--- Supplied information ---
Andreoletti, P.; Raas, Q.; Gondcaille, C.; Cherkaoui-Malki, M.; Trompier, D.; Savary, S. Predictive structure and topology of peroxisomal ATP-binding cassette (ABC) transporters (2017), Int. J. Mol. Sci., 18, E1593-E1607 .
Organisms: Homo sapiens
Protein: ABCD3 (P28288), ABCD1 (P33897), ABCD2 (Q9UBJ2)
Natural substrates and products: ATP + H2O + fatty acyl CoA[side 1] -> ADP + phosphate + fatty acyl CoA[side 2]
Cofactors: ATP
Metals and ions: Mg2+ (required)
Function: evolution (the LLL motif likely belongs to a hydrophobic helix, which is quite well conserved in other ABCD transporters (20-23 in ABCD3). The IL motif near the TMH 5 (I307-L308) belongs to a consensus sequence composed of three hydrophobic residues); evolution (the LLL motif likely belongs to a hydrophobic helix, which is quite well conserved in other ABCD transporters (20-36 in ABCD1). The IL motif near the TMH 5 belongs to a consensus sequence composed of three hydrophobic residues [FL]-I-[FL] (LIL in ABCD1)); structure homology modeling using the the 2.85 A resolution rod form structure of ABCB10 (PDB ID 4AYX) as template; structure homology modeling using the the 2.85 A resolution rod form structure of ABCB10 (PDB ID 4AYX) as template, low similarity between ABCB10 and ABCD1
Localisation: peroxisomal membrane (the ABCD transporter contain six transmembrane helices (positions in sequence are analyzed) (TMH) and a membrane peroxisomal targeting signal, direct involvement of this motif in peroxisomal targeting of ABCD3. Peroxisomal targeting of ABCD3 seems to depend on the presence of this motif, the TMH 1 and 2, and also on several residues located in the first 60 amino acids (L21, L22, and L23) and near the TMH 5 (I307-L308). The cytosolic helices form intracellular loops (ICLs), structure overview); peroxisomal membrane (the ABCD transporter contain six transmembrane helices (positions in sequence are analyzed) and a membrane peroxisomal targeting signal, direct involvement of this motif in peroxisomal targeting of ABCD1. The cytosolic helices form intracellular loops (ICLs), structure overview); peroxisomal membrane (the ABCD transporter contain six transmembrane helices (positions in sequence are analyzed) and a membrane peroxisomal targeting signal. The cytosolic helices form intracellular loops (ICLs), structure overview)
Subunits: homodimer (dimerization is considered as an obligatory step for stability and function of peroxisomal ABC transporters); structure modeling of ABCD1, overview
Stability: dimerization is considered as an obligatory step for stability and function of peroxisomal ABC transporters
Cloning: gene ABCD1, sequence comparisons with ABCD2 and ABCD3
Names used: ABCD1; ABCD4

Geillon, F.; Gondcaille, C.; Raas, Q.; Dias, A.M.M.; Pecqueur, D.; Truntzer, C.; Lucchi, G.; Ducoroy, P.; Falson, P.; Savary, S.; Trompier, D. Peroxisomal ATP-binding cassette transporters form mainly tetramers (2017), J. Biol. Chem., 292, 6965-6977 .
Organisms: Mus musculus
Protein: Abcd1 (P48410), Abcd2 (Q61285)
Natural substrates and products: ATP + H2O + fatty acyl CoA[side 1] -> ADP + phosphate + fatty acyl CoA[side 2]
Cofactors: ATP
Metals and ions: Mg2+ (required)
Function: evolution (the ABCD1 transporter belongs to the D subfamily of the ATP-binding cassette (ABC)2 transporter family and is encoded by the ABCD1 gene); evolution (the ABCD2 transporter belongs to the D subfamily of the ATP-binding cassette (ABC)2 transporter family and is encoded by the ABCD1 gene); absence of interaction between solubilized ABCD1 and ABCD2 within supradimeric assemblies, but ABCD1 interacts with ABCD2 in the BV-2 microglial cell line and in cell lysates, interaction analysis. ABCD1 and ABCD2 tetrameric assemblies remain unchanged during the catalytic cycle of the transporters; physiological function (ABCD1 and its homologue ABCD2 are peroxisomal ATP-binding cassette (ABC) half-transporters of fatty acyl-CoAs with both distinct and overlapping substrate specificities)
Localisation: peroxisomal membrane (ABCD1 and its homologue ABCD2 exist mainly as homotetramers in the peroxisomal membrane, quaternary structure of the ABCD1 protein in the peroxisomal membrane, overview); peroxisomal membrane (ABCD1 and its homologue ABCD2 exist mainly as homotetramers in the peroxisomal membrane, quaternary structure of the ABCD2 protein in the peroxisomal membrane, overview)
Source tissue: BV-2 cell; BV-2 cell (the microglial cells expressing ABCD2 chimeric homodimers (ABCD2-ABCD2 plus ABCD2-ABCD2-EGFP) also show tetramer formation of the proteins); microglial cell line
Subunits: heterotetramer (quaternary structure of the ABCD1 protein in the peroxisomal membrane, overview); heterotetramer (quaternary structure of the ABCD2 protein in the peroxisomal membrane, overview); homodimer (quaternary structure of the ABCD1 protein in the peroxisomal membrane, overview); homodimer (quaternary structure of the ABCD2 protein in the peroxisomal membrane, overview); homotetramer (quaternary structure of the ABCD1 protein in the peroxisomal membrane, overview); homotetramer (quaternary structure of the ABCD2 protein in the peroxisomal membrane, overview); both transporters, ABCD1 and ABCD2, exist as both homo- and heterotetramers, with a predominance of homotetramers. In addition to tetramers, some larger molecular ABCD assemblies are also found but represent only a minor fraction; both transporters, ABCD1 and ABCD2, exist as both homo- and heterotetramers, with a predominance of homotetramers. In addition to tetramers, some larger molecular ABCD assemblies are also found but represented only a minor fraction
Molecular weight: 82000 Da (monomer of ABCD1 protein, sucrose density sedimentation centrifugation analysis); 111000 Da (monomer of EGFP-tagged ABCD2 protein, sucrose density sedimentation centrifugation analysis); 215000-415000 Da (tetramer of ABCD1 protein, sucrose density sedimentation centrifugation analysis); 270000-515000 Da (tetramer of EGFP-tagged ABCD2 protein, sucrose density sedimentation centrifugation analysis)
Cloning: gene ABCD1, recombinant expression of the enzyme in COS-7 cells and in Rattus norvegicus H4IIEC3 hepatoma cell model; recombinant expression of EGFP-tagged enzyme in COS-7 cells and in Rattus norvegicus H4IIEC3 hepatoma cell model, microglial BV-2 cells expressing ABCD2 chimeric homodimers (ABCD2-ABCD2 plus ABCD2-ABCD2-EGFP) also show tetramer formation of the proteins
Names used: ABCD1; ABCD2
---
--- Supplied information ---
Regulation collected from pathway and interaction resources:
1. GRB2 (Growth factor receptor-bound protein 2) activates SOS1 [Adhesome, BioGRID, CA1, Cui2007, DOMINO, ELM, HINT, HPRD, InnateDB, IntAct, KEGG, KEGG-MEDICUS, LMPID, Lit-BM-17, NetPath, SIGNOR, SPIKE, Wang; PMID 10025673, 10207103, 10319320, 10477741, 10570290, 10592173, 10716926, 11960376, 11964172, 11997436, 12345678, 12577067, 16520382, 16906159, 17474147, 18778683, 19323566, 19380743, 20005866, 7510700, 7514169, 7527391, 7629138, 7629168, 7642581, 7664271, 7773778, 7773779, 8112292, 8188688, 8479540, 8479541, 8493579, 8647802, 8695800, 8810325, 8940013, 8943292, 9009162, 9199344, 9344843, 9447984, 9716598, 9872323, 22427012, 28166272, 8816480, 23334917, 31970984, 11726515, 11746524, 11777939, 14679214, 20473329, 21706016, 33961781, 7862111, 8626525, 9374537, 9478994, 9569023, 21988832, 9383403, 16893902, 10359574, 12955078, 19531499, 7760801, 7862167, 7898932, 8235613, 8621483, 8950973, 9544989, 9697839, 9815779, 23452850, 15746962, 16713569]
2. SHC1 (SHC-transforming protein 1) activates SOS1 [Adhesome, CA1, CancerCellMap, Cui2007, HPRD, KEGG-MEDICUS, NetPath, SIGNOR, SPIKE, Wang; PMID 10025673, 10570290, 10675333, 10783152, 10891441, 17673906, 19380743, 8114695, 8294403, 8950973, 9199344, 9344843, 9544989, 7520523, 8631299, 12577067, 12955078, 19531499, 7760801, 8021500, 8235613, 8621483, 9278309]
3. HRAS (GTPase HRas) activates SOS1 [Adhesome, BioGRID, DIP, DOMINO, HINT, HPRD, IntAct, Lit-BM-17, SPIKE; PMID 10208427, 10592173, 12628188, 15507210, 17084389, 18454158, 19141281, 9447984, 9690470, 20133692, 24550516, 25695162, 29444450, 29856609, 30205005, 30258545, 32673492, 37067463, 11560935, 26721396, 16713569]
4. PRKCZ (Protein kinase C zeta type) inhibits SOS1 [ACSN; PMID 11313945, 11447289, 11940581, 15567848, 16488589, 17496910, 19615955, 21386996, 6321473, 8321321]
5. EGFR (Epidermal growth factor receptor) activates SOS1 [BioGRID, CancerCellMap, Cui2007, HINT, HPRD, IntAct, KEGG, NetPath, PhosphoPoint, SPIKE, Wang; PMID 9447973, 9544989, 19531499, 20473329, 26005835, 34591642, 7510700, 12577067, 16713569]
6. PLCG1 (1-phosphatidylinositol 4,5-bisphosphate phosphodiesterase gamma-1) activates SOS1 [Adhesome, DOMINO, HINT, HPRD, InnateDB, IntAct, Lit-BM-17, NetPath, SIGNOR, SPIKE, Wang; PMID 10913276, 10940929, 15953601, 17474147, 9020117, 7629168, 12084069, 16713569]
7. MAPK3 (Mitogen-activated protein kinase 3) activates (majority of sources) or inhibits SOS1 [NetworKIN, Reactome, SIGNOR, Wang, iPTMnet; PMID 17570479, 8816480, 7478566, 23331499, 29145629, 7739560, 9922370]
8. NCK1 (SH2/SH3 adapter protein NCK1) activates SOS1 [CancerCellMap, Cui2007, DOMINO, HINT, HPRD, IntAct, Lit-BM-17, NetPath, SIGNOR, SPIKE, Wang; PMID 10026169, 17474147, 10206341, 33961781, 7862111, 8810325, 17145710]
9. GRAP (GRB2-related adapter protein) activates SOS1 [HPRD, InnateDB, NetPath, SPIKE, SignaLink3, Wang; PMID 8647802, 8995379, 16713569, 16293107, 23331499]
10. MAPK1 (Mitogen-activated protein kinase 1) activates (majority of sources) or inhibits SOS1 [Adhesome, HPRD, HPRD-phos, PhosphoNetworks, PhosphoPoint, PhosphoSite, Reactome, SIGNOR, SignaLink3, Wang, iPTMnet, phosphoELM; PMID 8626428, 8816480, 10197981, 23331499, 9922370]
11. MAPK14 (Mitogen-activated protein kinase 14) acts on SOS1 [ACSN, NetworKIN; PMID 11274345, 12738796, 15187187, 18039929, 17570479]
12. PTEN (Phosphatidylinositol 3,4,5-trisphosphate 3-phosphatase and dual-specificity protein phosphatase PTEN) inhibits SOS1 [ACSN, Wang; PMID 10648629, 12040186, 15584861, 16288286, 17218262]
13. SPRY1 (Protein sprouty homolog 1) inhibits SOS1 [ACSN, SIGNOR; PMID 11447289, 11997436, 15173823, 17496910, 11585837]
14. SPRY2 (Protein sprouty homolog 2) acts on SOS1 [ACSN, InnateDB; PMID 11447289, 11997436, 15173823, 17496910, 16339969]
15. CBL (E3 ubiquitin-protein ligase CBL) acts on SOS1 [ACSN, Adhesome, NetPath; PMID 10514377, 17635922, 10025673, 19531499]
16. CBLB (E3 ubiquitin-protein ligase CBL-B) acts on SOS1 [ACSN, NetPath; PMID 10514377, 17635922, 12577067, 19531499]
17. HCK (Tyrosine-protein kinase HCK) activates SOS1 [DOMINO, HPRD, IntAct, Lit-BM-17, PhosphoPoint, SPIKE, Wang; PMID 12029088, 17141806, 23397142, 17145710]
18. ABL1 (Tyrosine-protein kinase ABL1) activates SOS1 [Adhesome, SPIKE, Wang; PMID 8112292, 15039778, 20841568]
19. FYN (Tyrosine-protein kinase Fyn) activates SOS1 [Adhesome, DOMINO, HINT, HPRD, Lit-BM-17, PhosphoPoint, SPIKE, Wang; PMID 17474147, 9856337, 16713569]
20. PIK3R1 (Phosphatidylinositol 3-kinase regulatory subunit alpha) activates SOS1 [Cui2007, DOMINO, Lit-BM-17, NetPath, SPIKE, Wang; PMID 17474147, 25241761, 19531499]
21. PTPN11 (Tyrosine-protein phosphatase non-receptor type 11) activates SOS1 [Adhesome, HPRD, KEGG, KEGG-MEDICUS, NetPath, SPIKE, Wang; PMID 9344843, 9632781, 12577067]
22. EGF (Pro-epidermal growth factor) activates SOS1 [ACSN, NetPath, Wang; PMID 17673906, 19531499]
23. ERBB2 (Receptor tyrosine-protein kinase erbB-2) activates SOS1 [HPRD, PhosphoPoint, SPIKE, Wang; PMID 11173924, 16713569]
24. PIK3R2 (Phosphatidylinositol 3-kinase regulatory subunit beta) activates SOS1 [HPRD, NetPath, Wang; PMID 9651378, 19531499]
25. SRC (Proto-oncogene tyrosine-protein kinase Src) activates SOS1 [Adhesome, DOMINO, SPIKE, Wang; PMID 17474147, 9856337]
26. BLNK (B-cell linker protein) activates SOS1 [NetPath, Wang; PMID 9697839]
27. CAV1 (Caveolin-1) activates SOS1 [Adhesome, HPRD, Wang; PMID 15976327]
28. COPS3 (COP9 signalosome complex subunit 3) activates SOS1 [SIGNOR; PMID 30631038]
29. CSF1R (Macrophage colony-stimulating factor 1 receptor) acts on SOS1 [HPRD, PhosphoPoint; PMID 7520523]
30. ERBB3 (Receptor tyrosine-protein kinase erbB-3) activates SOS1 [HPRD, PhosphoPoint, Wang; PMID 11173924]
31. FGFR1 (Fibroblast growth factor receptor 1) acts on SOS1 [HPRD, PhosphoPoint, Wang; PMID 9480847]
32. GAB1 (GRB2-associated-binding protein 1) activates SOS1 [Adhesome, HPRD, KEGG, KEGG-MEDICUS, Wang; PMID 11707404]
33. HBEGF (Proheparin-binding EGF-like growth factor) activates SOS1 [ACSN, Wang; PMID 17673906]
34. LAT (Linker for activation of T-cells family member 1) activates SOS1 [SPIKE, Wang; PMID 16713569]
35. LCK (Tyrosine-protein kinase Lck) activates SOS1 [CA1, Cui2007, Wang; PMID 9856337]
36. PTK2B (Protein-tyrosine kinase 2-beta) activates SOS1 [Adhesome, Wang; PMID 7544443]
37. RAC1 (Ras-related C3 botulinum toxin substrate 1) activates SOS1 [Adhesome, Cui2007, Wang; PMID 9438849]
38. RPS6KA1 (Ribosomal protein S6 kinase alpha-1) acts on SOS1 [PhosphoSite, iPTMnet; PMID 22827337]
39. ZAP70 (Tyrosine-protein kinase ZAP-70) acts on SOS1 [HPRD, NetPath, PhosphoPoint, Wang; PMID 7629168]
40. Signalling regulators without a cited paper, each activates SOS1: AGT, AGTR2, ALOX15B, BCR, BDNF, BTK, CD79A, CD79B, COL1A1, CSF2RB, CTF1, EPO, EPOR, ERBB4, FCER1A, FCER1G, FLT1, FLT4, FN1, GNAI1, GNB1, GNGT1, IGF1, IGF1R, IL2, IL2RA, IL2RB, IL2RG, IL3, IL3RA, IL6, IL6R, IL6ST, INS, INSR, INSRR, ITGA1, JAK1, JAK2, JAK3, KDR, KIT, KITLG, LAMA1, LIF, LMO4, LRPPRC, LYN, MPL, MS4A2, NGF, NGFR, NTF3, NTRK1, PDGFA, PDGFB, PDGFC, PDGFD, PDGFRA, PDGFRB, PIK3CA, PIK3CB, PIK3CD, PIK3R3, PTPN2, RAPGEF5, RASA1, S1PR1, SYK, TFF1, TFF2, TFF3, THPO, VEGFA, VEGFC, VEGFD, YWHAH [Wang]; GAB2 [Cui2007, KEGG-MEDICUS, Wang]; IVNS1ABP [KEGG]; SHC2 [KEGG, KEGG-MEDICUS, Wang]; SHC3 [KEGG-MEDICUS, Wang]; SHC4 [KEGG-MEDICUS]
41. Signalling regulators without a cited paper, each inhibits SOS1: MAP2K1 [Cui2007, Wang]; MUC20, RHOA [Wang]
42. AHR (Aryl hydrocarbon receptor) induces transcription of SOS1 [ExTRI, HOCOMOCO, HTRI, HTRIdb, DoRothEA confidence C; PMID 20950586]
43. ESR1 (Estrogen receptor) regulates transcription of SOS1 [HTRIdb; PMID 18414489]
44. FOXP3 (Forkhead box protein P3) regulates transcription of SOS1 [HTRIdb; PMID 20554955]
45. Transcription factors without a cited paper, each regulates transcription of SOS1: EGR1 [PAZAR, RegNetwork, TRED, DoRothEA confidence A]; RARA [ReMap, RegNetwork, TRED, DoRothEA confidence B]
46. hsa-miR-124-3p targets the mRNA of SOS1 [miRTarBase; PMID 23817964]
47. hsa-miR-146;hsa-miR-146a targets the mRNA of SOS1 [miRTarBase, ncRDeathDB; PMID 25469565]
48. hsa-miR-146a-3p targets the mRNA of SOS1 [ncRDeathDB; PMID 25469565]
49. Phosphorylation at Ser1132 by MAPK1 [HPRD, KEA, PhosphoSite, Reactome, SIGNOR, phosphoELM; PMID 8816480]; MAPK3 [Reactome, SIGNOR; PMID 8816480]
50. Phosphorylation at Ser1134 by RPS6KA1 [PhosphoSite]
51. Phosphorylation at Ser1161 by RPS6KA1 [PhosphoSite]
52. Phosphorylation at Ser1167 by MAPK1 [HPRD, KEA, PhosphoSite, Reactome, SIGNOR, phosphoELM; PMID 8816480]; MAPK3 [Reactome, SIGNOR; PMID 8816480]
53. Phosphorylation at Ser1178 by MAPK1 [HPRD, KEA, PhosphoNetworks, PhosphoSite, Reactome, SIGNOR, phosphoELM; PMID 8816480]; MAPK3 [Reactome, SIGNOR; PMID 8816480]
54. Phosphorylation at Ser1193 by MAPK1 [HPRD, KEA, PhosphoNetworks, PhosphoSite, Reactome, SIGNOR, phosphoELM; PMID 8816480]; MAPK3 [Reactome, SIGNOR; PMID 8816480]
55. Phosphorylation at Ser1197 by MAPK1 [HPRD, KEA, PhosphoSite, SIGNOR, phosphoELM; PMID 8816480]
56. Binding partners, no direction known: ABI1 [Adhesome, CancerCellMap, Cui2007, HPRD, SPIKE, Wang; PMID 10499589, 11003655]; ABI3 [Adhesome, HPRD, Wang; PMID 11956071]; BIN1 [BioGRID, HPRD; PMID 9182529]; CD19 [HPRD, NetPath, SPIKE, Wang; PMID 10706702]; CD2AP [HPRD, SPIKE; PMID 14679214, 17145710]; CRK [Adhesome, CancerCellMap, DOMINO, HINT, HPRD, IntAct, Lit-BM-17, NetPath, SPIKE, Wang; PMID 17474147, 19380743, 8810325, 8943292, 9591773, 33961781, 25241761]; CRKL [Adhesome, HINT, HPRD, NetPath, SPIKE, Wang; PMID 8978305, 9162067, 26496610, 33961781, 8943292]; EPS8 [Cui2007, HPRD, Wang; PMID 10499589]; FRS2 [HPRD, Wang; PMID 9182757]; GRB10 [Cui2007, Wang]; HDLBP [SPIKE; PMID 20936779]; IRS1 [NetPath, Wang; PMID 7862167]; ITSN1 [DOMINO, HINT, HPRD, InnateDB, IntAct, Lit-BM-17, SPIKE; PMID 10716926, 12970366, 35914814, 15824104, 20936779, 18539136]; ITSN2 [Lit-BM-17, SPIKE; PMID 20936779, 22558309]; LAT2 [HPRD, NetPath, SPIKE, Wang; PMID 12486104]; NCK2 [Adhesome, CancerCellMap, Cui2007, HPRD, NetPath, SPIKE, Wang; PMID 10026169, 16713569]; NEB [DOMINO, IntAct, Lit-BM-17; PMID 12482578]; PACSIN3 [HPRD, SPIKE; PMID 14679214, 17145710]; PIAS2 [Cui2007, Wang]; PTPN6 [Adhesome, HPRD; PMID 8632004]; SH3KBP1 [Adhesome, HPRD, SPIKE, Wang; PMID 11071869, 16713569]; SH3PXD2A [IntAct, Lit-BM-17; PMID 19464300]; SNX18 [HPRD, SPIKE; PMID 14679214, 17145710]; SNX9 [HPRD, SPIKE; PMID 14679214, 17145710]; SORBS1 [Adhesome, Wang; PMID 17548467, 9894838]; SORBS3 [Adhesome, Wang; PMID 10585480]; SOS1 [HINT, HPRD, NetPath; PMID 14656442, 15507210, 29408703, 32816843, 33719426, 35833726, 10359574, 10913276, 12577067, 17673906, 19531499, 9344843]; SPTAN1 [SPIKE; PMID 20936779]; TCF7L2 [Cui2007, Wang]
---
The required answer is the run of lines above, starting at the line with "45. Transcription factors" and ending at the line with "49. Phosphorylation at", reproduced exactly with both ends.

45. Transcription factors without a cited paper, each regulates transcription of SOS1: EGR1 [PAZAR, RegNetwork, TRED, DoRothEA confidence A]; RARA [ReMap, RegNetwork, TRED, DoRothEA confidence B]
46. hsa-miR-124-3p targets the mRNA of SOS1 [miRTarBase; PMID 23817964]
47. hsa-miR-146;hsa-miR-146a targets the mRNA of SOS1 [miRTarBase, ncRDeathDB; PMID 25469565]
48. hsa-miR-146a-3p targets the mRNA of SOS1 [ncRDeathDB; PMID 25469565]
49. Phosphorylation at Ser1132 by MAPK1 [HPRD, KEA, PhosphoSite, Reactome, SIGNOR, phosphoELM; PMID 8816480]; MAPK3 [Reactome, SIGNOR; PMID 8816480]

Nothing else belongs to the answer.